April 28 (Bloomberg) -- Cash premiums for soybeans shipped in May to terminals near New Orleans were steady relative to Chicago futures, after prices fell the most in more than two weeks. Bids fell for corn delivered in May.
The spot-basis bid, or premium, for soybeans delivered next month was unchanged at 60 cents to 70 cents a bushel above May futures, U.S. Department of Agriculture data show. There was no comparison for corn delivered in May as exporters rolled basis from May to July futures. The average spot price fell 28.5 cents compared with a 30-cent drop in July futures.
“It’s very quiet today, after the futures declined,” said Glenn Hollander, a partner at Chicago-based Hollander & Feuerhaken, a cash trader and futures broker. “The basis is going to have to come up to buy some corn the next several weeks,” because farmers will be focused on planting this year’s crop, Hollander said.

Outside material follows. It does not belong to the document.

The pathway described above: Porphyrin metabolism - Caldalkalibacillus thermarum
KEGG pathway cthu00860
Class: Metabolism > Metabolism of cofactors and vitamins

Soybean futures for May delivery fell 27.75 cents, or 2 percent, to $13.5025 a bushel on the Chicago Board of Trade, the third straight decline.

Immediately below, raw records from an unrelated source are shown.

A KEGG organism pathway
Organism: Pomacea canaliculata (golden apple snail) (Eukaryotes > Animals > other Protostomes > Mollusks)

Reaction sequence 1
(1) Glycine => 5-Aminolevulinate. Succinyl-CoA + Glycine <=> 5-Aminolevulinate + CoA + CO2 (R00830, EC 2.3.1.37). Catalysed by 5-aminolevulinate synthase: 112572591.
(2) 5-Aminolevulinate => Porphobilinogen. 2 5-Aminolevulinate <=> Porphobilinogen + 2 H2O (R00036, EC 4.2.1.24). Catalysed by porphobilinogen synthase: 112574894.
(3) Porphobilinogen => Hydroxymethylbilane. 4 Porphobilinogen + H2O <=> Hydroxymethylbilane + 4 Ammonia (R00084, EC 2.5.1.61). Catalysed by hydroxymethylbilane synthase: 112568083.
(4) Hydroxymethylbilane => Uroporphyrinogen III. Hydroxymethylbilane <=> Uroporphyrinogen III + H2O (R03165, EC 4.2.1.75). Catalysed by uroporphyrinogen-III synthase: 112564574.
(5) Uroporphyrinogen III => Coproporphyrinogen III. Uroporphyrinogen III <=> Coproporphyrinogen III + 4 CO2 (R03197, EC 4.1.1.37). Catalysed by uroporphyrinogen decarboxylase: 112554192.
(6) Coproporphyrinogen III => Protoporphyrinogen IX. Coproporphyrinogen III + Oxygen <=> Protoporphyrinogen IX + 2 CO2 + 2 H2O (R03220, EC 1.3.3.3). Catalysed by coproporphyrinogen III oxidase: 112566148.
(7) Protoporphyrinogen IX => Protoporphyrin. Protoporphyrinogen IX + 3 Oxygen <=> Protoporphyrin + 3 Hydrogen peroxide (R03222, EC 1.3.3.4). Catalysed by protoporphyrinogen/coproporphyrinogen III oxidase: 112555817.
(8) Protoporphyrin => Heme. Protoporphyrin + Fe2+ <=> Heme + 2 H+ (R00310, EC 4.98.1.1). Catalysed by protoporphyrin/coproporphyrin ferrochelatase: 112556939.

Reaction sequence 2
(1) L-Glutamyl-tRNA(Glu) => (S)-4-Amino-5-oxopentanoate. Reaction R04109. No gene of this genome is placed on this step.
(2) (S)-4-Amino-5-oxopentanoate => 5-Aminolevulinate. Reaction R02272. No gene of this genome is placed on this step.
(3) 5-Aminolevulinate => Porphobilinogen. Reaction R00036 (112574894), as in step 2 of reaction sequence 1.
(4) Porphobilinogen => Hydroxymethylbilane. Reaction R00084 (112568083), as in step 3 of reaction sequence 1.
(5) Hydroxymethylbilane => Uroporphyrinogen III. Reaction R03165 (112564574), as in step 4 of reaction sequence 1.
(6) Uroporphyrinogen III => Coproporphyrinogen III. Reaction R03197 (112554192), as in step 5 of reaction sequence 1.
(7) Coproporphyrinogen III => Coproporphyrin III. Coproporphyrinogen III + 3 Oxygen <=> Coproporphyrin III + 3 Hydrogen peroxide (R04178, EC 1.3.3.15). Catalysed by protoporphyrinogen/coproporphyrinogen III oxidase: 112555817.
(8) Coproporphyrin III => Fe-coproporphyrin III. Fe-coproporphyrin III + 2 H+ <=> Coproporphyrin III + Fe2+ (R11329, EC 4.99.1.9). Catalysed by protoporphyrin/coproporphyrin ferrochelatase: 112556939.
(9) Fe-coproporphyrin III => Heme. Reaction R11522. No gene of this genome is placed on this step.

Further reactions
* L-Glutamate => L-Glutamyl-tRNA(Glu). tRNA(Glu) + L-Glutamate + ATP <=> L-Glutamyl-tRNA(Glu) + Diphosphate + AMP (R05578, EC 6.1.1.17). Catalysed by glutamyl-tRNA synthetase: 112555138; bifunctional glutamyl/prolyl-tRNA synthetase: 112570296.
* Cob(II)yrinate a,c diamide => Adenosyl cobyrinate a,c diamide. 2 ATP + 2 Cob(II)yrinate a,c diamide + [Reduced NADPH---hemoprotein reductase] <=> 2 Triphosphate + 2 Adenosyl cobyrinate a,c diamide + [Oxidized NADPH---hemoprotein reductase] (R12184, EC 2.5.1.17). Catalysed by cob(I)alamin adenosyltransferase: 112563153.
* Cob(I)yrinate a,c diamide => Adenosyl cobyrinate a,c diamide. Cob(I)yrinate a,c diamide + ATP <=> Adenosyl cobyrinate a,c diamide + Triphosphate (R05220, EC 2.5.1.17). Catalysed by cob(I)alamin adenosyltransferase: 112563153.
* Uroporphyrinogen I => Coproporphyrinogen I. Uroporphyrinogen I <=> Coproporphyrinogen I + 4 CO2 (R04972, EC 4.1.1.37). Catalysed by uroporphyrinogen decarboxylase: 112554192.
* Heme <=> Biliverdin + Fe2+. Heme + 3 [Reduced NADPH---hemoprotein reductase] + 3 Oxygen <=> Biliverdin + CO + Fe2+ + 3 [Oxidized NADPH---hemoprotein reductase] + 3 H2O (R00311, EC 1.14.14.18). Catalysed by heme oxygenase 2: 112571138, 112563525, 112563526.
* Fe2+ => Fe3+. Oxygen + 4 Fe2+ + 4 H+ <=> 4 Fe3+ + 2 H2O (R00078, EC 1.16.3.1). Catalysed by ferritin heavy chain: 112564429, 112560312, 112566260, 112566031; hephaestin: 112564110, 112564603; frataxin: 112553543.
* Biliverdin => Bilirubin. Bilirubin + NAD+ <=> Biliverdin + NADH + H+ (R02391, EC 1.3.1.24). Catalysed by biliverdin reductase / flavin reductase: 112555334.
* Bilirubin => Bilirubin beta-diglucuronide. 2 UDP-glucuronate + Bilirubin <=> 2 UDP + Bilirubin beta-diglucuronide (R02389, EC 2.4.1.17). Catalysed by glucuronosyltransferase: 112562471, 112576958, 112571694, 112569585, 112577342, 112575339, 112567634, 112567635, 112567637, 112567638, 112567639, 112567640, 112567642, 112567644, 112567645, 112567646, 112567647, 112567651, 112567652, 112567655, 112567658, 112573335, 112564439, 112564447, 112567643.
* Bilirubin beta-diglucuronide => D-Urobilinogen. Bilirubin beta-diglucuronide + 2 H2O + 3 Reduced acceptor <=> D-Urobilinogen + 2 D-Glucuronate + 3 Acceptor (R04979, EC 3.2.1.31). Catalysed by beta-glucuronidase: 112561259, 112561260, 112561261.
* Biliverdin => Bilirubin. Bilirubin + NADP+ <=> Biliverdin + NADPH + H+ (R02393, EC 1.3.1.24). Catalysed by biliverdin reductase / flavin reductase: 112555334.
* Heme => Cytochrome c. Cytochrome c <=> Apocytochrome c + Heme (R02480, EC 4.4.1.17). Catalysed by cytochrome c heme-lyase: 112573516.
* Heme => Heme O. Heme + H2O + trans,trans-Farnesyl diphosphate <=> Heme O + Diphosphate (R07411, EC 2.5.1.141). Catalysed by heme o synthase: 112569465.
* Heme O => Heme A. Heme O + H2O + 2 Acceptor <=> Heme A + 2 Reduced acceptor (R07412, EC 1.17.99.9). Catalysed by heme a synthase: 112565655.
* Cob(I)alamin => Cobamide coenzyme. ATP + Cob(I)alamin <=> Triphosphate + Cobamide coenzyme (R01492, EC 2.5.1.17). Catalysed by cob(I)alamin adenosyltransferase: 112563153.
* Cobinamide => Adenosyl cobinamide. ATP + Cobinamide <=> Triphosphate + Adenosyl cobinamide (R07268, EC 2.5.1.17). Catalysed by cob(I)alamin adenosyltransferase: 112563153.

Name of this pathway: Porphyrin metabolism - Pomacea canaliculata (golden apple snail)
KEGG pathway pcan00860
Class: Metabolism > Metabolism of cofactors and vitamins

Porphyrins are a group of chemical compounds with the backbone ring structure consisting of four linked pyrrole units. Metal complexes of porphyrins, as well as those of corrinoids with the one-carbon shorter ring structure, play important biological roles. They include iron-containing heme, magnesium-containing chlorophyll, nickel-containing coenzyme F430 and cobalt-containing cobamide (such as vitamin B12 coenzyme) as shown in this map.

Modules complete in this genome
* Heme biosynthesis, animals and fungi, glycine => heme (M00868)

Corn futures for July delivery fell the exchange limit of 30 cents, or 3.9 percent, to close $7.2925 a bushel on the CBOT.
Barge shipments of grain and soybeans fell 23 percent to 468,222 metric tons in the week ended April 23 from a year earlier as flooding slowed river traffic, the USDA said. Sixteen locks on the upper Mississippi, Ohio, Kaskaskia and Arkansas rivers are closed because of high water, according to a weekly USDA report today.

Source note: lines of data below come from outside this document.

Atrazine degradation - Pseudomonas nanhaiensis
KEGG pathway pnn00791
Organism: Pseudomonas nanhaiensis (Prokaryotes > Bacteria > other Gammaproteobacteria > Halopseudomonas)
Only part of this genome's gene assignments is listed here.
Class: Metabolism > Xenobiotics biodegradation and metabolism

[Reactions]
* Urea => CO2. Urea + H2O <=> CO2 + 2 Ammonia (R00131, EC 3.5.1.5). Catalysed by urease subunit alpha: ureC (KEM63_08750); urease subunit beta: KEM63_08755; urease subunit gamma: ureA (KEM63_08760).
* Urea => Urea-1-carboxylate. ATP + Urea + HCO3- <=> ADP + Orthophosphate + Urea-1-carboxylate (R00774, EC 6.3.4.6). Catalysed by urea/guanidine carboxylase: uca (KEM63_03185).
* Urea-1-carboxylate => CO2. Urea-1-carboxylate + H2O <=> 2 CO2 + 2 Ammonia (R00005, EC 3.5.1.54). Catalysed by allophanate hydrolase: atzF (KEM63_02785).
* Urea => HCO3-. Urea + 2 H2O <=> HCO3- + 2 Ammonia (R13420, EC 3.5.1.5). Catalysed by urease subunit alpha: ureC; urease subunit beta: KEM63_08755; urease subunit gamma: ureA.
* ATP + Guanidine + HCO3- <=> ADP + Orthophosphate + Carboxyguanidine (R13626, EC 6.3.4.26). Catalysed by urea/guanidine carboxylase: uca.
* Carboxyguanidine + H2O <=> Urea-1-carboxylate + Ammonia (R13628, EC 3.5.1.140). Catalysed by carboxyguanidine deiminase: KEM63_03190.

Major flooding is already reported at 66 locations, data from the National Weather Service show. A record crest on the Ohio River near Cairo, Illinois, is expected on May 1, and many locations from Cincinnati to Memphis, Tennessee, will top prior all-time highs, according to the agency.
“Most exporters have already prepared for the shipping delays,” Hollander said. “If we get the water levels to drop, it should not be a long-term problem.”